Once we know what our assumptions are we can focus on those assumptions which are most critical to our business. Beliefs that must be true in order for a start-up to succeed are called leap-of-faith assumptions.
I believe you have a greater chance of succeeding if you find the fastest possible path to realising your vision. I’m suggesting that the the first, best step on this path is to identify and test your assumptions as quickly and cheaply as possible.
You do this by turning your assumptions into hypotheses. A hypothesis is a proposed explanation for a set of circumstances that can be tested. Once you have your hypotheses, the next thing to do is to test them and learn from the results. In Lean Start-up terms, this is called the Build-Measure-Learn cycle.
I don’t like this particular terminology, because I believe that words are important. Calling it the Build-Measure-Learn cycle puts the emphasis on building, rather than on testing which is where I think the emphasis should lie. For that reason, I like to call it the Experiment-Learn-Pivot cycle instead.
Whatever you want to call it, just do it. Start with your leap-of-faith assumptions.
Converting assumptions into hypotheses begins with breaking them down as far as they can go, until you can go no further (see this blog post for some suggestions about how to do this). You’ll know when you’ve gone far enough if your resulting hypotheses are:
- Testable - They can be shown to be true of false based on evidence
- Discrete - They each describe only one distinct, testable thing to investigate
- Precise - You know what success looks like (and you define this before you run the experiment to test the hypothesis)
Assumptions can be both explicit (you are aware of them and recognise them as being assumptions) and implicit (they are so much a part of your thought processes and understanding of a situation that you don’t see them as assumptions at all).
One of the defining characteristics of cognitive bias is that the assumptions that result from it are overwhelmingly implicit.
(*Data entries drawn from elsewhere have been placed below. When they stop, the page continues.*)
One subsystem of Edwardsiella_ictaluri_Metacyc (JunGeng/Microbiota-D3), a genome-scale metabolic model of Edwardsiella ictaluri: 4 reactions and 4 genes.

reaction | equation | compartment | EC | gene rule | PMID
undecaprenyl-phosphate N-acetylglucosaminyl 1-phosphate transferase;UDP-N-acetylglucosaminemdashundecaprenyl-phosphate N-acetylglucosaminephosphotransferase | di-trans,octa-cis-undecaprenyl phosphate + UDP-N-acetyl-alpha-D-glucosamine -> N-acetyl-alpha-D-glucosaminyldiphospho-ditrans,octacis-undecaprenol + UMP | system | 2.7.8.33 | wecA [WP_015869569.1] | -
UDP-N-acetyl-D-mannosaminuronic acid transferase | N-acetyl-alpha-D-glucosaminyldiphospho-ditrans,octacis-undecaprenol + UDP-N-acetyl-alpha-D-mannosaminuronate -> N-acetyl-beta-D-mannosaminuronyl-(1rarr4)-N-acetyl-alpha-D-glucosaminyl-diphospho-ditrans,octacis-undecaprenol + H+ + UDP | system | 2.4.1.180 | wecG [WP_015869580.1] | -
4-acetamido-4,6-dideoxy-D-galactose transferase | N-acetyl-beta-D-mannosaminuronyl-(1rarr4)-N-acetyl-alpha-D-glucosaminyl-diphospho-ditrans,octacis-undecaprenol + dTDP-4-acetamido-4,6-dideoxy-alpha-D-galactose -> (enterobacterial common antigen)-undecaprenyl diphosphate + H+ + dTDP | system | 2.4.1.325 | DB741_RS00425 [WP_015869578.1] | -
lipid III flippase | -> | several | - | wzxE [WP_015869577.1] | -

Subsystem: enterobacterial common antigen biosynthesis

This is one of the benefits of running workshops with an independant third party: because this third party doesn’t share your way of thinking or familiarity with a situation they are better able to recognise and identify your implicit assumptions than you are.
Ask the right questions
There are 4 main reasons why business models fail:
- You are trying to solve an irrelevant customer job - e.g. Segway.
- Your business model is flawed - it costs more to acquire customers than you make from them (e.g. Kodak)
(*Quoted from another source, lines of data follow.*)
One subsystem of tarmodssss (hongzhonglu/AlphaGEM), a genome-scale metabolic model of Saccharomyces cerevisiae S288C: 227 reactions and 23 genes (part 2 of 2).

111. PC phospholipase B (1-18:0, 2-18:1), ER membrane, EC 3.1.1.5
   H2O + phosphatidylcholine (1-18:0, 2-18:1) → H+ + oleate + 1-acylglycerophosphocholine (18:0)  (erm)
   Genes: Q9USJ4
   Evidence: PMID 22345606

112. ethanolaminephosphotransferase (1-18:1, 2-18:1), ER membrane, EC 2.7.8.1, 2.7.8.2
   diglyceride (1-18:1, 2-18:1) + CDP-ethanolamine → H+ + CMP + phosphatidylethanolamine (1-18:1, 2-18:1)  (erm)
   Genes: O13901
   Evidence: PMID 22345606

113. PE methyltransferase (1-18:1, 2-18:1), ER membrane, EC 2.1.1.17, 2.1.1.71
   S-adenosyl-L-methionine + phosphatidylethanolamine (1-18:1, 2-18:1) → H+ + S-adenosyl-L-homocysteine + phosphatidyl-N-methylethanolamine (1-18:1, 2-18:1)  (erm)
   Genes: O74787 or O74827
   Evidence: PMID 22345606

114. phosphatidyl-N-methylethanolamine methyltransferase (1-18:1, 2-18:1), ER membrane, EC 2.1.1.17, 2.1.1.71
   S-adenosyl-L-methionine + phosphatidyl-N-methylethanolamine (1-18:1, 2-18:1) → H+ + S-adenosyl-L-homocysteine + phosphatidyl-N,N-dimethylethanolamine (1-18:1, 2-18:1)  (erm)
   Genes: O74827
   Evidence: PMID 22345606

115. phosphatidyl-N,N-dimethylethanolamine methyltransferase (1-18:1, 2-18:1), ER membrane, EC 2.1.1.17, 2.1.1.71
   S-adenosyl-L-methionine + phosphatidyl-N,N-dimethylethanolamine (1-18:1, 2-18:1) → H+ + S-adenosyl-L-homocysteine + phosphatidylcholine (1-18:1, 2-18:1)  (erm)
   Genes: O74827
   Evidence: PMID 22345606

116. PC phospholipase B (1-18:1, 2-18:1), ER membrane, EC 3.1.1.5
   H2O + phosphatidylcholine (1-18:1, 2-18:1) → H+ + oleate + 1-acylglycerophosphocholine (18:1)  (erm)
   Genes: Q9USJ4
   Evidence: PMID 22345606

117. cholinephosphotransferase (1-16:0, 2-16:1), ER membrane, EC 2.7.8.1, 2.7.8.2
   diglyceride (1-16:0, 2-16:1) + CDP-choline → H+ + CMP + phosphatidylcholine (1-16:0, 2-16:1)  (erm)
   Genes: O13901
   Evidence: PMID 22345606

118. cholinephosphotransferase (1-16:1, 2-16:1), ER membrane, EC 2.7.8.1, 2.7.8.2
   diglyceride (1-16:1, 2-16:1) + CDP-choline → H+ + CMP + phosphatidylcholine (1-16:1, 2-16:1)  (erm)
   Genes: O13901
   Evidence: PMID 22345606

119. cholinephosphotransferase (1-18:0, 2-16:1), ER membrane, EC 2.7.8.1, 2.7.8.2
   diglyceride (1-18:0, 2-16:1) + CDP-choline → H+ + CMP + phosphatidylcholine (1-18:0, 2-16:1)  (erm)
   Genes: O13901
   Evidence: PMID 22345606

120. cholinephosphotransferase (1-18:1, 2-16:1), ER membrane, EC 2.7.8.1, 2.7.8.2
   diglyceride (1-18:1, 2-16:1) + CDP-choline → H+ + CMP + phosphatidylcholine (1-18:1, 2-16:1)  (erm)
   Genes: O13901
   Evidence: PMID 22345606

121. cholinephosphotransferase (1-16:0, 2-18:1), ER membrane, EC 2.7.8.1, 2.7.8.2
   diglyceride (1-16:0, 2-18:1) + CDP-choline → H+ + CMP + phosphatidylcholine (1-16:0, 2-18:1)  (erm)
   Genes: O13901
   Evidence: PMID 22345606

122. cholinephosphotransferase (1-16:1, 2-18:1), ER membrane, EC 2.7.8.1, 2.7.8.2
   diglyceride (1-16:1, 2-18:1) + CDP-choline → H+ + CMP + phosphatidylcholine (1-16:1, 2-18:1)  (erm)
   Genes: O13901
   Evidence: PMID 22345606

123. cholinephosphotransferase (1-18:0, 2-18:1), ER membrane, EC 2.7.8.1, 2.7.8.2
   diglyceride (1-18:0, 2-18:1) + CDP-choline → H+ + CMP + phosphatidylcholine (1-18:0, 2-18:1)  (erm)
   Genes: O13901
   Evidence: PMID 22345606

124. cholinephosphotransferase (1-18:1, 2-18:1), ER membrane, EC 2.7.8.1, 2.7.8.2
   diglyceride (1-18:1, 2-18:1) + CDP-choline → H+ + CMP + phosphatidylcholine (1-18:1, 2-18:1)  (erm)
   Genes: O13901
   Evidence: PMID 22345606

125. CL (1-16:0, 2-16:1, 3-16:0, 4-16:1) phospholipase (1-position), mitochondrial membrane, EC 3.5.1.-
   H2O + cardiolipin (1-16:0, 2-16:1, 3-16:0, 4-16:1) → H+ + monolysocardiolipin (2-16:1, 3-16:0, 4-16:1) + palmitate  (mitochondrial membrane)
   Genes: O14249
   Evidence: PMID 22345606

126. CL (1-16:0, 2-16:1, 3-16:1, 4-16:1) phospholipase (1-position), mitochondrial membrane, EC 3.5.1.-
   H2O + cardiolipin (1-16:0, 2-16:1, 3-16:1, 4-16:1) → H+ + palmitate + monolysocardiolipin (2-16:1, 3-16:1, 4-16:1)  (mitochondrial membrane)
   Genes: O14249
   Evidence: PMID 22345606

127. CL (1-16:0, 2-16:1, 3-18:0, 4-16:1) phospholipase (1-position), mitochondrial membrane, EC 3.5.1.-
   H2O + cardiolipin (1-16:0, 2-16:1, 3-18:0, 4-16:1) → H+ + palmitate + monolysocardiolipin (2-16:1, 3-18:0, 4-16:1)  (mitochondrial membrane)
   Genes: O14249
   Evidence: PMID 22345606

128. CL (1-16:0, 2-16:1, 3-18:1, 4-16:1) phospholipase (1-position), mitochondrial membrane, EC 3.5.1.-
   H2O + cardiolipin (1-16:0, 2-16:1, 3-18:1, 4-16:1) → H+ + palmitate + monolysocardiolipin (2-16:1, 3-18:1, 4-16:1)  (mitochondrial membrane)
   Genes: O14249
   Evidence: PMID 22345606

129. CL (1-16:0, 2-16:1, 3-16:0, 4-18:1) phospholipase (1-position), mitochondrial membrane, EC 3.5.1.-
   H2O + cardiolipin (1-16:0, 2-16:1, 3-16:0, 4-18:1) → H+ + palmitate + monolysocardiolipin (2-16:1, 3-16:0, 4-18:1)  (mitochondrial membrane)
   Genes: O14249
   Evidence: PMID 22345606

130. CL (1-16:0, 2-16:1, 3-16:1, 4-18:1) phospholipase (1-position), mitochondrial membrane, EC 3.5.1.-
   H2O + cardiolipin (1-16:0, 2-16:1, 3-16:1, 4-18:1) → H+ + palmitate + monolysocardiolipin (2-16:1, 3-16:1, 4-18:1)  (mitochondrial membrane)
   Genes: O14249
   Evidence: PMID 22345606

131. CL (1-18:0, 2-16:1, 3-16:0, 4-16:1) phospholipase (1-position), mitochondrial membrane, EC 3.5.1.-
   H2O + cardiolipin (1-18:0, 2-16:1, 3-16:0, 4-16:1) → H+ + monolysocardiolipin (2-16:1, 3-16:0, 4-16:1) + stearate  (mitochondrial membrane)
   Genes: O14249
   Evidence: PMID 22345606

132. CL (1-18:0, 2-16:1, 3-16:1, 4-16:1) phospholipase (1-position), mitochondrial membrane, EC 3.5.1.-
   H2O + cardiolipin (1-18:0, 2-16:1, 3-16:1, 4-16:1) → H+ + monolysocardiolipin (2-16:1, 3-16:1, 4-16:1) + stearate  (mitochondrial membrane)
   Genes: O14249
   Evidence: PMID 22345606

133. CL (1-18:0, 2-16:1, 3-18:0, 4-16:1) phospholipase (1-position), mitochondrial membrane, EC 3.5.1.-
   H2O + cardiolipin (1-18:0, 2-16:1, 3-18:0, 4-16:1) → H+ + monolysocardiolipin (2-16:1, 3-18:0, 4-16:1) + stearate  (mitochondrial membrane)
   Genes: O14249
   Evidence: PMID 22345606

134. CL (1-18:0, 2-16:1, 3-18:1, 4-16:1) phospholipase (1-position), mitochondrial membrane, EC 3.5.1.-
   H2O + cardiolipin (1-18:0, 2-16:1, 3-18:1, 4-16:1) → H+ + monolysocardiolipin (2-16:1, 3-18:1, 4-16:1) + stearate  (mitochondrial membrane)
   Genes: O14249
   Evidence: PMID 22345606

135. CL (1-18:0, 2-16:1, 3-16:0, 4-18:1) phospholipase (1-position), mitochondrial membrane, EC 3.5.1.-
   H2O + cardiolipin (1-18:0, 2-16:1, 3-16:0, 4-18:1) → H+ + monolysocardiolipin (2-16:1, 3-16:0, 4-18:1) + stearate  (mitochondrial membrane)
   Genes: O14249
   Evidence: PMID 22345606

136. CL (1-18:0, 2-16:1, 3-16:1, 4-18:1) phospholipase (1-position), mitochondrial membrane, EC 3.5.1.-
   H2O + cardiolipin (1-18:0, 2-16:1, 3-16:1, 4-18:1) → H+ + monolysocardiolipin (2-16:1, 3-16:1, 4-18:1) + stearate  (mitochondrial membrane)
   Genes: O14249
   Evidence: PMID 22345606

137. CL (1-16:0, 2-18:1, 3-16:0, 4-16:1) phospholipase (1-position), mitochondrial membrane, EC 3.5.1.-
   H2O + cardiolipin (1-16:0, 2-18:1, 3-16:0, 4-16:1) → H+ + palmitate + monolysocardiolipin (2-18:1, 3-16:0, 4-16:1)  (mitochondrial membrane)
   Genes: O14249
   Evidence: PMID 22345606

138. CL (1-16:0, 2-18:1, 3-16:1, 4-16:1) phospholipase (1-position), mitochondrial membrane, EC 3.5.1.-
   H2O + cardiolipin (1-16:0, 2-18:1, 3-16:1, 4-16:1) → H+ + palmitate + monolysocardiolipin (2-18:1, 3-16:1, 4-16:1)  (mitochondrial membrane)
   Genes: O14249
   Evidence: PMID 22345606

139. CL (1-16:0, 2-18:1, 3-18:0, 4-16:1) phospholipase (1-position), mitochondrial membrane, EC 3.5.1.-
   H2O + cardiolipin (1-16:0, 2-18:1, 3-18:0, 4-16:1) → H+ + palmitate + monolysocardiolipin (2-18:1, 3-18:0, 4-16:1)  (mitochondrial membrane)
   Genes: O14249
   Evidence: PMID 22345606

140. CL (1-16:0, 2-18:1, 3-18:1, 4-16:1) phospholipase (1-position), mitochondrial membrane, EC 3.5.1.-
   H2O + cardiolipin (1-16:0, 2-18:1, 3-18:1, 4-16:1) → H+ + palmitate + monolysocardiolipin (2-18:1, 3-18:1, 4-16:1)  (mitochondrial membrane)
   Genes: O14249
   Evidence: PMID 22345606

141. CL (1-16:0, 2-18:1, 3-16:0, 4-18:1) phospholipase (1-position), mitochondrial membrane, EC 3.5.1.-
   H2O + cardiolipin (1-16:0, 2-18:1, 3-16:0, 4-18:1) → H+ + palmitate + monolysocardiolipin (2-18:1, 3-16:0, 4-18:1)  (mitochondrial membrane)
   Genes: O14249
   Evidence: PMID 22345606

- External threats are too great - e.g. there are cheaper competitors, the product/service is not environmentally friendly, there is a stockmarket crash.
- Poor execution - e.g. the wrong team with the wrong skills, poor leadership. The Apple Newton is a good example of this.
When listing your assumptions, try to put them into one of these four categories. Ask yourself which of these potential issues your assumptions address. If you have few or no assumptions in any category ask youself why that is. Is it because you have already examined these assumptions by forming associated hypotheses, experimenting, gathering evidence, gaining insight and taking action? Or is it because you haven’t acknowledged the assumptions you are making?
Don’t get me wrong. I’m not saying that the short-term rental start-up I described above is wrong when they predict a return of Y%. I’m simply saying that I don’t know whether this return is remotely realistic and neither do they.
This is such a basic leap-of-faith assumption that it needs to be tested inside out because the consequences of it’s being wrong are disasterous for them with their current model.
The great thing about experiments is that they test your thinking. There is no such thing as a wrong outcome from an experiment. If it proves to be true then you can continue with confidence. If it turns out to be false then the sooner you know this the sooner you can adjust and succeed in different ways.